Nexus
- Editor: Duncan Roads
- Categories: geopolitics and conspiracy theories
- Frequency: bi-monthly
- Founder: Ramses H. Ayana and Jenni Elf
- Founded: 1986
- Country: Australia
- Based in: Maleny, Queensland, Australia

= Nexus (Australian magazine) =

Bi-monthly alternative news magazine

Nexus is an Australian-based bi-monthly alternative news magazine. It covers geopolitics and conspiracy theories; health issues, including alternative medicine; future science; the unexplained, including UFOs; Big Brother; and historical revisionism. The magazine also publishes articles about freedom of speech and thought, and related issues. The magazine is or has been published in over 12 languages and is sold in over 20 countries. When including digital editions, Nexus has approximately 100,000 Australian readers and 1.1 million readers globally. It is owned and edited by Duncan Roads.

==Statement of purpose==
In the magazine's masthead, a statement of purpose is printed:

NEXUS recognises that humanity is undergoing a massive transformation. With this in mind, NEXUS seeks to provide 'hard-to-get' information so as to assist people through these changes. NEXUS is not linked to any religious, philosophical or political ideology or organisation.

== History ==
The magazine was first formed in 1986 by Ramses H. Ayana as a quarterly publication covering human rights, the environment, alternative health, women's rights, New Age, Free Energy, alternative science and the paranormal. Co-founder of the magazine was Jenni Elf and both founders had previously worked on the independent Australian magazine Maggie's Farm. Nexus was purchased by Duncan Roads in 1990, continuing a long tradition of keeping alternative publications alive in Australia. Following the handover, the topics covered by Nexus were changed and it moved to a bi-monthly publication schedule.

==Conspiracy theories==
In 1998, academic Michael Barkun wrote that "Recent issues of Nexus provide a collage of stigmatized knowledge claims, ranging from the health risks of fluoridated water, unleaded gasoline, and pasteurized milk, to "forbidden archaeology", Great Pyramid channeling, and UFO encounters.
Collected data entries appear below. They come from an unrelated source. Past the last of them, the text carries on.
- 2 L-1-PHOSPHATIDYL-GLYCEROL -> CARDIOLIPIN + glycerol in the system. cardiolipin synthase, encoded by lp_3273.
- CDP-DAG + sn-glycerol 3-phosphate -> CMP + 1-(3-sn-phosphatidyl)-sn-glycerol 3-phosphate + H+ in the system. phosphatidylglycerophosphate synthase;phosphatidylglycerolphosphate synthase;CDP-diacylglycerol--glycerol-3-phosphate 3-phosphatidyltransferase;CDP-diacylglycerol glycerol-3-phosphate 3-phosphatidyltransferase (EC 2.7.8.5), encoded by lp_2303.
Subsystem: cardiolipin biosynthesis I

- 5-chloro-5-deoxyribose 1-phosphate + H2O -> 5-chloro-5-deoxy-D-ribose + phosphate in the system. 5-chloro-5-deoxyribose 1 phosphate phosphatase, encoded by lp_2299. PMID 19590008.
Subsystem: salinosporamide A biosynthesis

- (3R,4S)-tetrahydrodaidzein + A(H2) -> an oxidized electron carrier + (S)-equol + H2O in the system. tetrahydrodaidzein reductase, encoded by lp_3125. PMID 22286043.
Subsystem: daidzin and daidzein degradation

- L-asparagine + H2O -> ammonium + L-aspartate in the system. L-asparaginase (EC 3.5.1.38, 3.5.1.1), encoded by lp_2738.
Subsystem: superpathway of L-aspartate and L-asparagine biosynthesis

- L-asparagine + H2O -> ammonium + L-aspartate in the system. L-asparaginase (EC 3.5.1.38, 3.5.1.1), encoded by lp_2738.
Subsystem: L-asparagine degradation I

- ATP + thiamine -> AMP + H+ + thiamine diphosphate in the system. thiamine pyrophosphokinase (EC 2.7.6.2), encoded by lp_1622.
- 4-amino-2-methyl-5-(diphosphomethyl)pyrimidine + H+ + 4-methyl-5-(2-phosphooxyethyl)thiazole -> diphosphate + thiamine phosphate in the system. thiamine phosphate synthase;thiamine monophosphate pyrophosphorylase;TMP diphosphorylase;thiamine-phosphate diphosphorylase (EC 2.5.1.3), encoded by lp_0114 or lp_0115.
Subsystem: thiamine diphosphate biosynthesis IV (eukaryotes)

- ATP + thiamine -> AMP + H+ + thiamine diphosphate in the system. thiamine pyrophosphokinase (EC 2.7.6.2), encoded by lp_1622.
Subsystem: thiamine salvage III

- 1-octanal + NAD+ + H2O -> octanoate + NADH + 2 H+ in the system. octanal dehydrogenase;4-trimethylaminobutyraldehyde dehydrogenase (EC 1.2.1.3), encoded by lp_0047.
Subsystem: octane oxidation

- 6-methylsalicylate + H+ -> CO2 + 3-methylphenol in the system. 6-methylsalicylate decarboxylase (EC 4.1.1.52), encoded by lp_2961.
Subsystem: patulin biosynthesis

- IMP + NAD+ + H2O <-> NADH + H+ + XMP in the system. inosine-5'-monophosphate dehydrogenase;IMP dehydrogenase (EC 1.1.1.205), encoded by lp_3194.
Subsystem: inosine 5'-phosphate degradation

- demethylmenaquinol-7 + S-adenosyl-L-methionine -> S-adenosyl-L-homocysteine + menaquinol-7 + H+ in the system. S-adenosylmethionine:2-demethylmenaquinol-7 methyltransferase (EC 2.1.1.163), encoded by lp_3431.
Subsystem: menaquinol-7 biosynthesis

- alpha-D-glucopyranose 1-phosphate + H+ + dTTP <-> dTDP-alpha-D-glucose + diphosphate in the system. glucose-1-phosphate thymidylyltransferase;dTDP-glucose pyrophosphorylase (EC 2.7.7.24), encoded by lp_1186.
- dTDP-alpha-D-glucose -> dTDP-4-dehydro-6-deoxy-alpha-D-glucopyranose + H2O in the system. dTDP-glucose 4,6-dehydratase;dTDP-glucose-4,6-dehydratase;dTDP-D-glucose 4,6-dehydratase (EC 4.2.1.46), encoded by lp_1189.
Subsystem: dTDP-D-ravidosamine and dTDP-4-acetyl-D-ravidosamine biosynthesis

- alpha-D-glucopyranose 1-phosphate + H+ + dTTP <-> dTDP-alpha-D-glucose + diphosphate in the system. glucose-1-phosphate thymidylyltransferase;dTDP-glucose pyrophosphorylase (EC 2.7.7.24), encoded by lp_1186.
- dTDP-alpha-D-glucose -> dTDP-4-dehydro-6-deoxy-alpha-D-glucopyranose + H2O in the system. dTDP-glucose 4,6-dehydratase;dTDP-glucose-4,6-dehydratase;dTDP-D-glucose 4,6-dehydratase (EC 4.2.1.46), encoded by lp_1189.
Subsystem: dTDP-beta-L-digitoxose biosynthesis

- alpha-D-glucopyranose 1-phosphate + H+ + dTTP <-> dTDP-alpha-D-glucose + diphosphate in the system. glucose-1-phosphate thymidylyltransferase;dTDP-glucose pyrophosphorylase (EC 2.7.7.24), encoded by lp_1186.
- dTDP-alpha-D-glucose -> dTDP-4-dehydro-6-deoxy-alpha-D-glucopyranose + H2O in the system. dTDP-glucose 4,6-dehydratase;dTDP-glucose-4,6-dehydratase;dTDP-D-glucose 4,6-dehydratase (EC 4.2.1.46), encoded by lp_1189.
Subsystem: dTDP-D-forosamine biosynthesis

- alpha-D-glucopyranose 1-phosphate + H+ + dTTP <-> dTDP-alpha-D-glucose + diphosphate in the system. glucose-1-phosphate thymidylyltransferase;dTDP-glucose pyrophosphorylase (EC 2.7.7.24), encoded by lp_1186.
- dTDP-alpha-D-glucose -> dTDP-4-dehydro-6-deoxy-alpha-D-glucopyranose + H2O in the system. dTDP-glucose 4,6-dehydratase;dTDP-glucose-4,6-dehydratase;dTDP-D-glucose 4,6-dehydratase (EC 4.2.1.46), encoded by lp_1189.
Subsystem: dTDP-D-olivose, dTDP-D-oliose and dTDP-D-mycarose biosynthesis

- alpha-D-glucopyranose 1-phosphate + H+ + dTTP <-> dTDP-alpha-D-glucose + diphosphate in the system. glucose-1-phosphate thymidylyltransferase;dTDP-glucose pyrophosphorylase (EC 2.7.7.24), encoded by lp_1186.
- dTDP-alpha-D-glucose -> dTDP-4-dehydro-6-deoxy-alpha-D-glucopyranose + H2O in the system. dTDP-glucose 4,6-dehydratase;dTDP-glucose-4,6-dehydratase;dTDP-D-glucose 4,6-dehydratase (EC 4.2.1.46), encoded by lp_1189.
Subsystem: dTDP-L-olivose biosynthesis

- alpha-D-glucopyranose 1-phosphate + H+ + dTTP <-> dTDP-alpha-D-glucose + diphosphate in the system. glucose-1-phosphate thymidylyltransferase;dTDP-glucose pyrophosphorylase (EC 2.7.7.24), encoded by lp_1186.
- dTDP-alpha-D-glucose -> dTDP-4-dehydro-6-deoxy-alpha-D-glucopyranose + H2O in the system. dTDP-glucose 4,6-dehydratase;dTDP-glucose-4,6-dehydratase;dTDP-D-glucose 4,6-dehydratase (EC 4.2.1.46), encoded by lp_1189.
Subsystem: dTDP-L-megosamine biosynthesis

- alpha-D-glucopyranose 1-phosphate + H+ + dTTP <-> dTDP-alpha-D-glucose + diphosphate in the system. glucose-1-phosphate thymidylyltransferase;dTDP-glucose pyrophosphorylase (EC 2.7.7.24), encoded by lp_1186.
- dTDP-alpha-D-glucose -> dTDP-4-dehydro-6-deoxy-alpha-D-glucopyranose + H2O in the system. dTDP-glucose 4,6-dehydratase;dTDP-glucose-4,6-dehydratase;dTDP-D-glucose 4,6-dehydratase (EC 4.2.1.46), encoded by lp_1189.
Subsystem: dTDP-beta-L-4-epi-vancosamine biosynthesis

- alpha-D-glucopyranose 1-phosphate + H+ + dTTP <-> dTDP-alpha-D-glucose + diphosphate in the system. glucose-1-phosphate thymidylyltransferase;dTDP-glucose pyrophosphorylase (EC 2.7.7.24), encoded by lp_1186.
- dTDP-alpha-D-glucose -> dTDP-4-dehydro-6-deoxy-alpha-D-glucopyranose + H2O in the system. dTDP-glucose 4,6-dehydratase;dTDP-glucose-4,6-dehydratase;dTDP-D-glucose 4,6-dehydratase (EC 4.2.1.46), encoded by lp_1189.
Subsystem: dTDP-N-acetylthomosamine biosynthesis

- alpha-D-glucopyranose 1-phosphate + H+ + dTTP <-> dTDP-alpha-D-glucose + diphosphate in the system. glucose-1-phosphate thymidylyltransferase;dTDP-glucose pyrophosphorylase (EC 2.7.7.24), encoded by lp_1186.
- dTDP-alpha-D-glucose -> dTDP-4-dehydro-6-deoxy-alpha-D-glucopyranose + H2O in the system. dTDP-glucose 4,6-dehydratase;dTDP-glucose-4,6-dehydratase;dTDP-D-glucose 4,6-dehydratase (EC 4.2.1.46), encoded by lp_1189.
Subsystem: dTDP-D-desosamine biosynthesis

Threaded through this mélange of New Age and occult themes, however, are persistent political motifs". Barkun notes that Nexus's claimed goal "is the day when all people of all races and colours can live together in total trust and respect, on a planet that is clean, abundant, and healthy", but that this goal "seems constantly shadowed by malevolent forces" including the World Trade Organization, which is presented as a possible part of a sinister New World Order. Barkun observes that Nexus repeated conspiracy claims of right-wing American publications about the Oklahoma City bombing and that the magazine featured prominently in an article in the New Statesman titled "New-Age Nazism", which characterised it as "a propaganda journal for the ideas and conspiracy theories of the US militias". The New Statesman article's authors suggested that Nexus was originally a green, alternative magazine with an orientation that was liberal and multicultural but that it had become a publication of the far-right under editor Duncan Roads.

==Publication==
The magazine's headquarters are in Maleny, Queensland, Australia. It is published in Australia, New Zealand, the US, the UK, France, Italy, Germany, Poland, Greece, Serbia, Croatia, Romania, and Russia. Nexus has also been translated in Swedish, Korean and Japanese.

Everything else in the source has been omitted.